BEGIN

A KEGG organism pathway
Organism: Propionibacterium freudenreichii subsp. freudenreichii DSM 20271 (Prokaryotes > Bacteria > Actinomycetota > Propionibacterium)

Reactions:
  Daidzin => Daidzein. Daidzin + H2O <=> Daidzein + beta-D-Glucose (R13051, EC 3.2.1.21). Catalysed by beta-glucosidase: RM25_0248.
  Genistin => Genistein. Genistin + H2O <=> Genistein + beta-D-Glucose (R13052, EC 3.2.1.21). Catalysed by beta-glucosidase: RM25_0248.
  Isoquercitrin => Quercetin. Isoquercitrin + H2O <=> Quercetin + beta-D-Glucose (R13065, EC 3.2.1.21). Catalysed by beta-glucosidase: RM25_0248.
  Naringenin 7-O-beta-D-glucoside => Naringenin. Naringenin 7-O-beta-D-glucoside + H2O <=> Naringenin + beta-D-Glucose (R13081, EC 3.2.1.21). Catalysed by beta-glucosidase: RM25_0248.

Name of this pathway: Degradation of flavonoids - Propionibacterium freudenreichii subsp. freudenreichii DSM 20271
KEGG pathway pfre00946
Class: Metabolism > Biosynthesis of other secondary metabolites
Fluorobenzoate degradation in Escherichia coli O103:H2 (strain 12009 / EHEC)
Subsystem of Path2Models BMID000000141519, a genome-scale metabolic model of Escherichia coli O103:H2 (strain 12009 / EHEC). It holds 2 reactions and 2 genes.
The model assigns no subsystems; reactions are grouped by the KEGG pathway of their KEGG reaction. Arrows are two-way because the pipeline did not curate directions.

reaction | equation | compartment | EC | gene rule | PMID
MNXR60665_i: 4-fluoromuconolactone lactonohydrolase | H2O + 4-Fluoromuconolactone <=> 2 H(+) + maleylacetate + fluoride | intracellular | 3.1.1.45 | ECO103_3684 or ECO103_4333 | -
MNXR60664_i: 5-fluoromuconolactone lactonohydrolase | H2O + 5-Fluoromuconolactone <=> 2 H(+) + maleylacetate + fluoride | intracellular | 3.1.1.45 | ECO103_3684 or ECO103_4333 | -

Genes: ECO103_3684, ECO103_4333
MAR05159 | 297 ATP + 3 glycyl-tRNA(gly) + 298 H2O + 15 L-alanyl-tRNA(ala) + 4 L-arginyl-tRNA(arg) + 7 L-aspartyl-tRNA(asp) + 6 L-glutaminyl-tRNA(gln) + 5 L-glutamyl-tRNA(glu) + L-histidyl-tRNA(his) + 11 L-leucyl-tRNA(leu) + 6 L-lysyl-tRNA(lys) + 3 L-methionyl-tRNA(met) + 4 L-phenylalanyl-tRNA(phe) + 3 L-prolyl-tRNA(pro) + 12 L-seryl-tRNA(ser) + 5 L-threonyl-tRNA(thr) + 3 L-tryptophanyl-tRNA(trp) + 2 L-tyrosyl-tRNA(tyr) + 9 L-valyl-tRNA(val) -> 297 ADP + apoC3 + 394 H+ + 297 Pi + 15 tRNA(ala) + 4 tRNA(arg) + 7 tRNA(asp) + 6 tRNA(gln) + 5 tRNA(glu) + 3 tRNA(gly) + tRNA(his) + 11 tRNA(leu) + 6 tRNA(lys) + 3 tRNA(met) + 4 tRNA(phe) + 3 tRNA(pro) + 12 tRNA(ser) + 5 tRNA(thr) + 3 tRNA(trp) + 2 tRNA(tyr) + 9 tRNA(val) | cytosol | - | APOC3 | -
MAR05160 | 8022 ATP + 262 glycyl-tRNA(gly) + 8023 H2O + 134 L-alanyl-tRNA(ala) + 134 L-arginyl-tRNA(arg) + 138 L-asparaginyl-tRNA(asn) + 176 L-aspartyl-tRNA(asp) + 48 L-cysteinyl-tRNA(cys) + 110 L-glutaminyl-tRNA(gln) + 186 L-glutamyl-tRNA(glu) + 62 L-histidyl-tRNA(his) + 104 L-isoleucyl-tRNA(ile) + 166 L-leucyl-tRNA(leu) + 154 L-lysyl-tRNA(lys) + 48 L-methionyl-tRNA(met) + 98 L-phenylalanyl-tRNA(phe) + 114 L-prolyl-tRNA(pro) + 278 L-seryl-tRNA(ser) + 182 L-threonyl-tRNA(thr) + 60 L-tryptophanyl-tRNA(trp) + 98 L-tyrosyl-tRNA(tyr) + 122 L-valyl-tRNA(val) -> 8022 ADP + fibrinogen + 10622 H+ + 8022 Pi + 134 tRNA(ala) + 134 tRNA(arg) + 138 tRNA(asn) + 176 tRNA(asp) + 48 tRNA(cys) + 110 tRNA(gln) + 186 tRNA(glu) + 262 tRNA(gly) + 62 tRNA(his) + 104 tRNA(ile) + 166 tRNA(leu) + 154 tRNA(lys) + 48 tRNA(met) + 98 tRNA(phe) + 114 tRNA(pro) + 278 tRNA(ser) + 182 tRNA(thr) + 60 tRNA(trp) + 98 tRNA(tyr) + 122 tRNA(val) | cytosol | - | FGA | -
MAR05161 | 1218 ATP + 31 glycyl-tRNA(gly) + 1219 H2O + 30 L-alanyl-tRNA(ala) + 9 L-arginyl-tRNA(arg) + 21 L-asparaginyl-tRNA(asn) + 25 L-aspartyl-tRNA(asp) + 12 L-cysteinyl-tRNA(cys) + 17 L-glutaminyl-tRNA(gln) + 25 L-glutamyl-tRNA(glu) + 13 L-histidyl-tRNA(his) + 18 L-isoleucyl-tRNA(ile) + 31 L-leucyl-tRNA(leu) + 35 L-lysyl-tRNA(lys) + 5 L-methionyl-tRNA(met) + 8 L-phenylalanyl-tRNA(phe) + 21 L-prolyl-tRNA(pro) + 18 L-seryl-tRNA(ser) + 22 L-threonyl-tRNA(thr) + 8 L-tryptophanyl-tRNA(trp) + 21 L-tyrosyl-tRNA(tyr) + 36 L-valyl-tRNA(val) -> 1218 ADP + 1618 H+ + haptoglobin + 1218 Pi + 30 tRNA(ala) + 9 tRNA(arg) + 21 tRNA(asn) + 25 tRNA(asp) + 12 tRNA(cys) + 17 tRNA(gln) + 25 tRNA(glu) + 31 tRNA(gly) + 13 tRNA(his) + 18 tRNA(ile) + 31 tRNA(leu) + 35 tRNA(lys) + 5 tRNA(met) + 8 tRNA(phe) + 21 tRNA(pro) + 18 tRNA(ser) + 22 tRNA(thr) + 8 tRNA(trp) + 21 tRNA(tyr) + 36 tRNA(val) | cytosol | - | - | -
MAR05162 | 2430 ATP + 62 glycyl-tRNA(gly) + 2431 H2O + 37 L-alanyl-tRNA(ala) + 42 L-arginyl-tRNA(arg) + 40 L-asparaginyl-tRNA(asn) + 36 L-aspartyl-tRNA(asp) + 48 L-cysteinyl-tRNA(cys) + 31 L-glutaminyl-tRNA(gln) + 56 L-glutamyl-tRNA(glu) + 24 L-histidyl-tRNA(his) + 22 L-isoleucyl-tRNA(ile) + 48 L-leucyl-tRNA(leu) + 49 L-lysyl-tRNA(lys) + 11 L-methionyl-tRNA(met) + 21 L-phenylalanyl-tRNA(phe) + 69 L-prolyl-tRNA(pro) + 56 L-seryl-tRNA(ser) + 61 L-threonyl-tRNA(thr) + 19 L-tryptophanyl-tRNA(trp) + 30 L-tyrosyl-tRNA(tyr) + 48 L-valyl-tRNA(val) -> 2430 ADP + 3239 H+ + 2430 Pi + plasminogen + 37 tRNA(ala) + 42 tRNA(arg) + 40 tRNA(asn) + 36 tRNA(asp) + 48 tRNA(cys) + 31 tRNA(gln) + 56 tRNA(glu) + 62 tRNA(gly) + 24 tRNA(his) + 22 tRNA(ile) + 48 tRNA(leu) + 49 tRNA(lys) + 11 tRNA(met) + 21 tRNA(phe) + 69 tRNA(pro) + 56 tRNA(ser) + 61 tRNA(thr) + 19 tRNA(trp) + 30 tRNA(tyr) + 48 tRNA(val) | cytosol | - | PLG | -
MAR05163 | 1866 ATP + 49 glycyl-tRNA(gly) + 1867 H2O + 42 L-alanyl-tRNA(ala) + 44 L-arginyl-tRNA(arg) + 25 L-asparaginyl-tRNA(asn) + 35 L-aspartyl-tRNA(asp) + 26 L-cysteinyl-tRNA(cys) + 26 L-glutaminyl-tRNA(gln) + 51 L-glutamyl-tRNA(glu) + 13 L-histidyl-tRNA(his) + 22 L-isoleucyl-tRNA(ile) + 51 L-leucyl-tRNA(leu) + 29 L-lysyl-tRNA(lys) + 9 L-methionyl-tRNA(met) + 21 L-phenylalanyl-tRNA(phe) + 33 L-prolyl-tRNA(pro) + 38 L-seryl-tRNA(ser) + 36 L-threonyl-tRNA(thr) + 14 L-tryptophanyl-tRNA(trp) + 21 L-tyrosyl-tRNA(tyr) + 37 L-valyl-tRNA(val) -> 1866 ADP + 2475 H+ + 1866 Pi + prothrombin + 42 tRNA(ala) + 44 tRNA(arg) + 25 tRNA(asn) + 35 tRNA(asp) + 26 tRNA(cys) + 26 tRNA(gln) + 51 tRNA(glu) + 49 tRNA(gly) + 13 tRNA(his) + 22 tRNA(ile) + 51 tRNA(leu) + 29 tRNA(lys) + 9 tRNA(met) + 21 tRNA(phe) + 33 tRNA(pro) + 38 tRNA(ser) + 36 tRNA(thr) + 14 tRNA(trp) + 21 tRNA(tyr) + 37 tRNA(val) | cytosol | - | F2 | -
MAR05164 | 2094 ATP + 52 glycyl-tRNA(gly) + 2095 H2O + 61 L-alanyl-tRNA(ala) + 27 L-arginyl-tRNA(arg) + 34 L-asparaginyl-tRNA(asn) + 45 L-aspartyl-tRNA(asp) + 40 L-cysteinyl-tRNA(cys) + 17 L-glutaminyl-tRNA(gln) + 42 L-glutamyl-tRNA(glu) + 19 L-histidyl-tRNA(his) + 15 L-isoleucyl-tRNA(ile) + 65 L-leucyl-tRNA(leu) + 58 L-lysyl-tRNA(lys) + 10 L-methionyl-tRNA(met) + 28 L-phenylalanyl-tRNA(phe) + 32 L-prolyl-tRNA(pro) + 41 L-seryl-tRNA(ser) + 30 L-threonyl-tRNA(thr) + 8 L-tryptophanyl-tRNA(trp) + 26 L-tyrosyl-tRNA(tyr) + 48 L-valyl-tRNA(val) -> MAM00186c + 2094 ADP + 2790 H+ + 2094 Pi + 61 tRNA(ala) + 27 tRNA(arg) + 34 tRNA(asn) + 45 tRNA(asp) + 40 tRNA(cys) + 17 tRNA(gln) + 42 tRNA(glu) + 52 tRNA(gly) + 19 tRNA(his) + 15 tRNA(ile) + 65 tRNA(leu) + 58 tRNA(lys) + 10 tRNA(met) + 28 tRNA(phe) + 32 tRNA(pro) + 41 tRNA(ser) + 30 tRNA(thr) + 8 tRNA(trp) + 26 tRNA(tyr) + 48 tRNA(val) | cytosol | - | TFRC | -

END

> _What you need to do_
Each line from the start of the records through the line holding "Isoquercitrin => Quercetin." must be returned exactly; nothing else belongs in the answer.

> _Answer box_
A KEGG organism pathway
Organism: Propionibacterium freudenreichii subsp. freudenreichii DSM 20271 (Prokaryotes > Bacteria > Actinomycetota > Propionibacterium)

Reactions:
  Daidzin => Daidzein. Daidzin + H2O <=> Daidzein + beta-D-Glucose (R13051, EC 3.2.1.21). Catalysed by beta-glucosidase: RM25_0248.
  Genistin => Genistein. Genistin + H2O <=> Genistein + beta-D-Glucose (R13052, EC 3.2.1.21). Catalysed by beta-glucosidase: RM25_0248.
  Isoquercitrin => Quercetin. Isoquercitrin + H2O <=> Quercetin + beta-D-Glucose (R13065, EC 3.2.1.21). Catalysed by beta-glucosidase: RM25_0248.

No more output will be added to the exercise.